→ **EXERCISE DETAILS**
If a line in the data below contains the word "similarity", copy it out.

→ **DATASET**

Impaired, blood testis barrier
Key event 2080, AOP-Wiki

Level of organisation: Organ
Upstream events: Antagonism, Androgen receptor
Downstream events: Decreased sperm quantity or quality in the adult, Decreased fertility

Part of:
- Adverse Outcome Pathways diagram related to PBDEs associated male reproductive toxicity (AOP 476, as key event)
- Emerging OPFRS reproductive outcome pathway (AOP 595, as key event)
Quinones (cpd28018) in ModelSEED biochemistry

formula C6O2R4, charge 0; SMILES *C1=C(*)C(=O)C(*)=C(*)C1=O

MetaCyc Quinones

Formed in:
- O2 + Methane + Reduced-Quinones <=> H2O + Methanol + Quinones (rxn22537, EC 1.14.18.3)
Consumed in:
- Quinate + Quinones <=> 5-Dehydroquinate + Reduced-Quinones (rxn16901, EC 1.1.5.8)
- H+ + Reduced nicotinamide riboside + Quinones <=> N-Ribosylnicotinamide + Reduced-Quinones (rxn17001, EC 1.10.99.2)
- H2O + Phenylacetyl-CoA + 2 Quinones <=> Phenylglyoxylyl-CoA + 2 Reduced-Quinones (rxn17148, EC 1.17.5.1)
- 2 H2S2O3 + Quinones <=> Tetrathionate + Reduced-Quinones (rxn17277, EC 1.8.5.2)
- L-Malate + Quinones <=> Oxaloacetate + Reduced-Quinones (rxn20069, EC 1.1.5.4)
- H+ + NADH-P-OR-NOP + Quinones <=> NAD-P-OR-NOP + Reduced-Quinones (rxn20291, EC 1.6.5.2)
- NADPH + Quinones <=> NADP + Semiquinones (rxn20657, EC 1.6.5.5)
- Cyclic-Alcohols + Quinones <=> Cyclic-Ketones + Reduced-Quinones (rxn21567, EC 1.1.5.7)
- NADH + Quinones <=> NAD + Semiquinones (rxn26449)
- Shikimate + Quinones <=> 3-Dehydroshikimate + Reduced-Quinones (rxn27111, EC 1.1.5.8)
- Glycerol-3-phosphate + Quinones <=> Glycerone-phosphate + Reduced-Quinones (rxn28503, EC 1.1.5.3)
- 2 H+ + 2 e- + Quinones <=> Reduced-Quinones (rxn28535)
- H+ + Reduced nicotinamide riboside + Quinones <=> N-Ribosylnicotinamide (rxn41993, EC 1.10.5.1)
- NADH + H+ + 2 Quinones <=> NAD + 2 Semiquinones (rxn42131)
- NADPH + H+ + 2 Quinones <=> NADP + 2 Semiquinones (rxn42810, EC 1.6.5.5)
- Quinate + Quinones <=> (nothing) (rxn42956, EC 1.1.5.8)
- Shikimate + Quinones <=> (nothing) (rxn46590)
- Cyclic-Alcohols + Quinones <=> Cyclic-Ketones (rxn47032, EC 1.1.5.7)
- 2 H2S2O3 + Quinones <=> Tetrathionate (rxn47262, EC 1.8.5.2)
- H2O + Phenylacetyl-CoA + 2 Quinones <=> 2 Phenylglyoxylyl-CoA (rxn47476, EC 1.17.5.1)
- NADPH + H+ + Quinones <=> NADP (rxn59456)
- H+ + NADH-P-OR-NOP + Quinones <=> NAD-P-OR-NOP (rxn60232)
- H2O + Phenylacetyl-CoA + 2 Quinones <=> Phenylglyoxylyl-CoA (rxn60420)
Curated chemical-gene interactions, Comparative Toxicogenomics Database
Organism: Canis lupus familiaris

Interactions in context:
- the compound results in decreased activity of and results in decreased phosphorylation of RPS6KB1 protein (PMID 16825603)

Compound: Troglitazone (MeSH D000077288)
A drug

## Properties
* Formula: C10H12N2O8. Ca. 2Na
* Exact mass: 374.0015
* Mol weight: 374.27

## Efficacy
* Antidote (lead), Chelating agent (metal)

## Interactions
* DDI search

## Class
* Vitamin and mineral
* DG01692  Chelator

The drug described above: Edetate calcium disodium anhydrous (USP)
KEGG drug D00571
Also called: Calcium disodium versenate (TN)

## Classification
* Anatomical Therapeutic Chemical (ATC) classification > V VARIOUS > V03 ALL OTHER THERAPEUTIC PRODUCTS > V03A ALL OTHER THERAPEUTIC PRODUCTS > V03AB Antidotes > V03AB03 Edetates
* Drug groups > Vitamin and mineral > DG01692  Chelator > DG01152  Edetate

## Comment
* ATC code: V03AB03
* Chemical structure group: DG01152
* Product (DG01152): D03943<JP/US>

## Cross-references
* CAS: 62-33-9
* PubChem: 7847637
* ChEBI: 4757
* LigandBox: D00571
* J-GLOBAL: J1.405.465K J2.073.535J
A KEGG ortholog group

[Diseases]
  Oocyte/zygote/embryo maturation arrest (H01897)

[Functional classification]
  KEGG Orthology (KO) > Brite Hierarchies > Protein families: genetic information processing > Membrane trafficking
  Membrane trafficking > Exocytosis > Calcium ion-dependent exocytosis > Acrosomal exocytosis proteins

This ortholog is zona pellucida sperm-binding protein 2.
KEGG ortholog K19927
Symbol: ZP2

[Genes in model organisms]
  Homo sapiens (human): ZP2
  Mus musculus (house mouse): Zp2
  Rattus norvegicus (rat): Zp2

[References]
  Burkart AD et al. Ovastacin, a cortical granule protease, cleaves ZP2 in the zona pellucida to prevent polyspermy. J Cell Biol 197:37-44 (2012) doi:10.1083/jcb.201112094
RHEA:64204: 1-(10Z-heptadecenoyl)-sn-glycero-3-phosphoethanolamine + (5Z,8Z,11Z,14Z)-eicosatetraenoyl-CoA = 1-(10Z-heptadecenoyl)-2-(5Z,8Z,11Z,14Z-eicosatetraenoyl)-sn-glycero-3-phosphoethanolamine + CoA

Left side:
- 1-(10Z-heptadecenoyl)-sn-glycero-3-phosphoethanolamine [1-(10Z-heptadecenoyl)-sn-glycero-3-phosphoethanolamine zwitterion]: CHEBI:149768; formula C22H44NO7P, charge 0; SMILES CCCCCC/C=C\CCCCCCCCC(=O)OC[C@@H](O)COP(=O)([O-])OCC[NH3+]
- (5Z,8Z,11Z,14Z)-eicosatetraenoyl-CoA [arachidonoyl-CoA(4−)]: CHEBI:57368; formula C41H62N7O17P3S, charge -4; SMILES CCCCC/C=C\C/C=C\C/C=C\C/C=C\CCCC(=O)SCCNC(=O)CCNC(=O)[C@H](O)C(C)(C)COP(=O)([O-])OP(=O)([O-])OC[C@H]1O[C@@H](n2cnc3c(N)ncnc32)[C@H](O)[C@@H]1OP(=O)([O-])[O-]
Right side:
- 1-(10Z-heptadecenoyl)-2-(5Z,8Z,11Z,14Z-eicosatetraenoyl)-sn-glycero-3-phosphoethanolamine [1-(10Z-heptadecenoyl)-2-arachidonoyl-sn-glycero-3-phosphoethanolamine zwitterion]: CHEBI:149769; formula C42H74NO8P, charge 0; SMILES CCCCC/C=C\C/C=C\C/C=C\C/C=C\CCCC(=O)O[C@H](COC(=O)CCCCCCCC/C=C\CCCCCC)COP(=O)([O-])OCC[NH3+]
- CoA [coenzyme A(4−)]: CHEBI:57287; formula C21H32N7O16P3S, charge -4; SMILES CC(C)(COP(=O)([O-])OP(=O)([O-])OC[C@H]1O[C@@H](n2cnc3c(N)ncnc32)[C@H](O)[C@@H]1OP(=O)([O-])[O-])[C@@H](O)C(=O)NCCC(=O)NCCS
Reaction SMILES (left to right): CCCCCC/C=C\CCCCCCCCC(=O)OC[C@@H](O)COP(=O)([O-])OCC[NH3+].CCCCC/C=C\C/C=C\C/C=C\C/C=C\CCCC(=O)SCCNC(=O)CCNC(=O)[C@H](O)C(C)(C)COP(=O)([O-])OP(=O)([O-])OC[C@H]1O[C@@H](N2C=NC3=C2N=CN=C3N)[C@H](O)[C@@H]1OP(=O)([O-])[O-]>>CCCCC/C=C\C/C=C\C/C=C\C/C=C\CCCC(=O)O[C@H](COC(=O)CCCCCCCC/C=C\CCCCCC)COP(=O)([O-])OCC[NH3+].CC(C)(COP(=O)([O-])OP(=O)([O-])OC[C@H]1O[C@@H](N2C=NC3=C2N=CN=C3N)[C@H](O)[C@@H]1OP(=O)([O-])[O-])[C@@H](O)C(=O)NCCC(=O)NCCS
Status: approved, chemically balanced.
Gene Ontology function: GO:0106262 1-acylglycerophosphoethanolamine O-acyltransferase activity
Specific form of: a 1-acyl-sn-glycero-3-phosphoethanolamine + (5Z,8Z,11Z,14Z)-eicosatetraenoyl-CoA = 1-acyl-2-(5Z,8Z,11Z,14Z)-eicosatetraenoyl-sn-glycero-3-phosphoethanolamine + CoA (RHEA:37575)

Enzymes curated in Swiss-Prot (4 proteins, 4 organisms):
- Mus musculus (Mouse): Lpcat3, Lysophospholipid acyltransferase 5 (Q91V01; physiological direction left-to-right; experimental; PMID:25898003)
- Bos taurus (Bovine): LPCAT3, Lysophospholipid acyltransferase 5 (Q3SZL3; physiological direction left-to-right; by similarity)
- Homo sapiens (Human): LPCAT3, Lysophospholipid acyltransferase 5 (Q6P1A2; physiological direction left-to-right; by similarity)
- Rattus norvegicus (Rat): Lpcat3, Lysophospholipid acyltransferase 5 (Q5FVN0; physiological direction left-to-right; by similarity)

Literature: PMID:25898003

→ **SOLUTION BELOW**
- Bos taurus (Bovine): LPCAT3, Lysophospholipid acyltransferase 5 (Q3SZL3; physiological direction left-to-right; by similarity)
- Homo sapiens (Human): LPCAT3, Lysophospholipid acyltransferase 5 (Q6P1A2; physiological direction left-to-right; by similarity)
- Rattus norvegicus (Rat): Lpcat3, Lysophospholipid acyltransferase 5 (Q5FVN0; physiological direction left-to-right; by similarity)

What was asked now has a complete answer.